- [Prompt]: Keep only those lines of the records that include the string "forkhead".

··· Data section ···

Gene list: LJP009 HT29 24H-JNK-IN-5A-0.37
Species: Homo sapiens
Database: Enrichr library LINCS L1000 Chem Pert
Set type: genes differentially expressed after treatment with a drug or compound
Resource: https://clue.io/

Up-regulated or higher (61):
- AMMECR1 (AMMECR nuclear protein 1)
- AURKA (aurora kinase A)
- AXL (AXL receptor tyrosine kinase)
- BAG2 (BAG cochaperone 2)
- BEX1 (brain expressed X-linked 1)
- C6orf62 (chromosome 6 open reading frame 62)
- CCN1 (cellular communication network factor 1)
- CDH3 (cadherin 3)
- CEBPD (CCAAT enhancer binding protein delta)
- CNN3 (calponin 3)
- COL18A1 (collagen type XVIII alpha 1 chain)
- CXCL14 (C-X-C motif chemokine ligand 14)
- DDX10 (DEAD-box helicase 10)
- DENND1A (DENN domain containing 1A)
- DHCR24 (24-dehydrocholesterol reductase)
- DLC1 (DLC1 Rho GTPase activating protein)
- ETF1 (eukaryotic translation termination factor 1)
- FHL2 (four and a half LIM domains 2)
- FOS (Fos proto-oncogene, AP-1 transcription factor subunit)
- FOSL1 (FOS like 1, AP-1 transcription factor subunit)
- FSTL1 (follistatin like 1)
- GABBR2 (gamma-aminobutyric acid type B receptor subunit 2)
- GALNT2 (polypeptide N-acetylgalactosaminyltransferase 2)
- HSPB8 (heat shock protein family B (small) member 8)
- IFITM2 (interferon induced transmembrane protein 2)
- IFITM3 (interferon induced transmembrane protein 3)
- IGHM (immunoglobulin heavy constant mu)
- JCHAIN (joining chain of multimeric IgA and IgM)
- KIF14 (kinesin family member 14)
- KIF20A (kinesin family member 20A)
- KLK7 (kallikrein related peptidase 7)
- KRT5 (keratin 5)
- MACF1 (microtubule actin crosslinking factor 1)
- NELL2 (neural EGFL like 2)
- NPTX2 (neuronal pentraxin 2)
- NR1H2 (nuclear receptor subfamily 1 group H member 2)
- NTS (neurotensin)
- P3H2 (prolyl 3-hydroxylase 2)
- PAWR (pro-apoptotic WT1 regulator)
- PCSK6 (proprotein convertase subtilisin/kexin type 6)
- PDIA5 (protein disulfide isomerase family A member 5)
- PHLDA1 (pleckstrin homology like domain family A member 1)
- PLAC8 (placenta associated 8)
- PLS3 (plastin 3)
- PRDX2 (peroxiredoxin 2)
- RGCC (regulator of cell cycle)
- RRS1 (regulator of ribosome synthesis 1)
- SATB2 (SATB homeobox 2)
- SEC62 (SEC62 preprotein translocation factor)
- SERPINA1 (serpin family A member 1)
- SLC39A8 (solute carrier family 39 member 8)
- SPARC (secreted protein acidic and cysteine rich)
- STAR (steroidogenic acute regulatory protein)
- STOM (stomatin)
- SYBU (syntabulin)
- TAOK3 (TAO kinase 3)
- TFF1 (trefoil factor 1)
- THBS1 (thrombospondin 1)
- THBS4 (thrombospondin 4)
- TIMP1 (TIMP metallopeptidase inhibitor 1)
- VDAC1 (voltage dependent anion channel 1)

Down-regulated or lower (66):
- ABCG2 (ATP binding cassette subfamily G member 2 (JR blood group))
- ADGRE5 (adhesion G protein-coupled receptor E5)
- AKR1B10 (aldo-keto reductase family 1 member B10)
- AKR1C3 (aldo-keto reductase family 1 member C3)
- ALDH1A1 (aldehyde dehydrogenase 1 family member A1)
- ANK3 (ankyrin 3)
- ATP1B1 (ATPase Na+/K+ transporting subunit beta 1)
- BIN1 (bridging integrator 1)
- BTBD3 (BTB domain containing 3)
- CCNG2 (cyclin G2)
- CD24 (CD24 molecule)
- CD58 (CD58 molecule)
- CDK1 (cyclin dependent kinase 1)
- CLTA (clathrin light chain A)
- CTSK (cathepsin K)
- CXCL5 (C-X-C motif chemokine ligand 5)
- CXCL8 (C-X-C motif chemokine ligand 8)
- DNAJB1 (DnaJ heat shock protein family (Hsp40) member B1)
- DUSP6 (dual specificity phosphatase 6)
- EFNB2 (ephrin B2)
- FABP7 (fatty acid binding protein 7)
- FOXG1 (forkhead box G1)
- FOXJ3 (forkhead box J3)
- H2AX (H2A.X variant histone)
- HAPLN1 (hyaluronan and proteoglycan link protein 1)
- HBB (hemoglobin subunit beta)
- HILPDA (hypoxia inducible lipid droplet associated)
- HMGB2 (high mobility group box 2)
- HMOX1 (heme oxygenase 1)
- HSPA1A (heat shock protein family A (Hsp70) member 1A)
- HSPA6 (heat shock protein family A (Hsp70) member 6)
- LOC100505650
- LOC339290
- LTF (lactotransferrin)
- MAPK1 (mitogen-activated protein kinase 1)
- MDK (midkine)
- MELK (maternal embryonic leucine zipper kinase)
- MTHFD2 (methylenetetrahydrofolate dehydrogenase (NADP+ dependent) 2, methenyltetrahydrofolate cyclohydrolase)
- NEDD9 (neural precursor cell expressed, developmentally down-regulated 9)
- NFKBIA (NFKB inhibitor alpha)
- NUSAP1 (nucleolar and spindle associated protein 1)
- PCLAF (PCNA clamp associated factor)
- PEG10 (paternally expressed 10)
- PRKCD (protein kinase C delta)
- QPCT (glutaminyl-peptide cyclotransferase)
- RFC2 (replication factor C subunit 2)
- RGS2 (regulator of G protein signaling 2)
- RNMT (RNA guanine-7 methyltransferase)
- RPS4Y1 (ribosomal protein S4 Y-linked 1)
- RRM2 (ribonucleotide reductase regulatory subunit M2)
- S100A8 (S100 calcium binding protein A8)
- SOX4 (SRY-box transcription factor 4)
- TFPI2 (tissue factor pathway inhibitor 2)
- TMED10 (transmembrane p24 trafficking protein 10)
- TMEM97 (transmembrane protein 97)
- TNFAIP2 (TNF alpha induced protein 2)
- TOMM70 (translocase of outer mitochondrial membrane 70)
- TOP2A (DNA topoisomerase II alpha)
- TYMS (thymidylate synthetase)
- UBE2A (ubiquitin conjugating enzyme E2 A)
- UBE2C (ubiquitin conjugating enzyme E2 C)
- UCP2 (uncoupling protein 2)
- UGT2B28 (UDP glucuronosyltransferase family 2 member B28)
- VCAM1 (vascular cell adhesion molecule 1)
- WEE1 (WEE1 G2 checkpoint kinase)
- ZWINT (ZW10 interacting kinetochore protein)
Organism: Mus musculus
Source: LncRNA2Target, expression changes after lncRNA knockdown or overexpression

Genes that go up (16):
- Caly (calcyon neuron-specific vesicular protein)
- Dand5 (DAN domain family member 5, BMP antagonist)
- Fam53b (family with sequence similarity 53, member B)
- Fhl4 (four and a half LIM domains 4)
- Fos (Fos proto-oncogene, AP-1 transcription factor subunit)
- Hcn2 (hyperpolarization-activated, cyclic nucleotide-gated K+ 2)
- Ifna13 (interferon alpha 13)
- Nlrp12 (NLR family, pyrin domain containing 12)
- Pfpl (pore forming protein-like)
- Rnf183 (ring finger protein 183)
- Rrm2b (ribonucleotide reductase M2 B (TP53 inducible))
- Slamf6 (SLAM family member 6)
- Sox21 (SRY (sex determining region Y)-box 21)
- Spata31h2 (SPATA31 subfamily H member 2)
- Sprn (shadow of prion protein)
- Uncx (UNC homeobox)

Genes that go down (3):
Lsm2, Ltap1, Tomm22

Experiment: linc1290 experiment 60
Silenced gene: SLC35B4
Species: Homo sapiens
Database: CM4AI KOLF21J CRISPRi Gene Perturbation Atlas, Harmonizome

Up-regulated genes (253):
PRAP1 SNTN ALOXE3 OR2T8 MYO1G ALDH3A1 OR2J1 RUFY4 HES3 CRTAM ENTPD3 POLDIP3 XBP1 C7orf78 KCNN3 CARNS1 LOC112694756 PPP1R9A KIF7 ZNF567 VNN2 GOLGA6L4 ANXA7 FOXC1 SPATA22
CHADL GPR85 FMOD EGR3 DNAL1 C6orf120 HNF4A RETNLB MLC1 HIP1 IMPG2 POMC HOXA11 GOLGA6L7 SLC26A4 TSGA13 MNS1 SLC2A13 NMUR1 SPATA9 TMIE PTP4A1 TZMP1 SLC30A5 RGSL1
APOH IQCF1 KLRF2 THTPA HSP90B1 HEATR9 NAT14 SAA1 LPO FIZ1 ZNF750 TMEM52B SSBP3 XAF1 NPIPA6 DNAJB5 SOX4 SH2D3C PRSS1 SLC10A5 ULBP1 NCS1 EIF2S3B FAM25A GPR52
SPIN2B MYPN BAG6 MINDY4B TMEM184A YJEFN3 PPP1R3A SMG8 CAMK4 CCR8 ALLC SHOX2 THG1L VASN ACSM2A STPG3 OR10A6 SLCO1B3 NXPE4 SLC9A3 DHRS9 GAD1 COL7A1 SLC39A12 TMEM231
GNLY WDSUB1 FUT5 PRSS38 P2RX7 TDRD9 SCGN KRTAP5-5 KRT15 ZNF479 ISLR AQP1 THEMIS MYOC VPS33B EDN2 OR8J1 TSLIG1 TNRC6C C5orf52 RLBP1 UGCG SH3TC2 LRTM3 ADAM2
SIX2 MROH2B PRH2 CST4 SIGLEC9 STX7 ARHGDIA SCEL PSIP1 ADAMTSL2 TPPP3 SPAG6 ECM1 VSX2 ARL14EPL C9orf50 LRRN4CL GOLGA8N ORM1 CXCR6 OR51D1 IZUMO3 C1orf35 UBE2G2 CFB
PKDREJ EDAR PRH1 SPEM1 ZNF512B DMTN IFT122 PRPF31 CLASP2 FHOD3 TBC1D16 KCNA2 FOXE1 AMER2 CCN5 GBP6 LMOD2 DEFB135 CD160 OGFOD1 C20orf204 RNF38 IL17RB LELP1 CETP
MAGIX SERPINC1 TDO2 CMPK2 ZSCAN25 RALYL ABCC1 OSGEPL1 CIMIP3 TUBAL3 GALR3 SCN11A OR2L2 DUSP29 CFAP90 MAGEB1 MACROH2A2 TLR8 ROPN1L BCL2L15 MORC1 OSGIN1 LY6G6C DNAJA1 CREBBP
TRPV5 GZF1 RGS8 CADPS2 APOD ACTR3C SELPLG ANKK1 SPEGNB AMMECR1L SPATA31A6 PPDPFL CCDC78 NLRP6 PCDHAC2 KDM4D OSBPL10 PKD1L3 GARIN1A SLC6A13 TBX20 CYP2W1 SOST NTN5 VDAC3
MROH8 PDILT METTL22 OTUD6A FBXL20 CHRD BHLHA9 PLAUR GRN CYTH4 OR1L8 ANKRD46 CLDN22 METTL21C VN1R1 HKDC1 OR2A1 GALR2 BAK1 FCMR CRPPA CANX TAS2R5 TMEM271 SPDEF
OXR1 DRAXIN SPPL2B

···

- [Task output]:
- FOXG1 (forkhead box G1)
- FOXJ3 (forkhead box J3)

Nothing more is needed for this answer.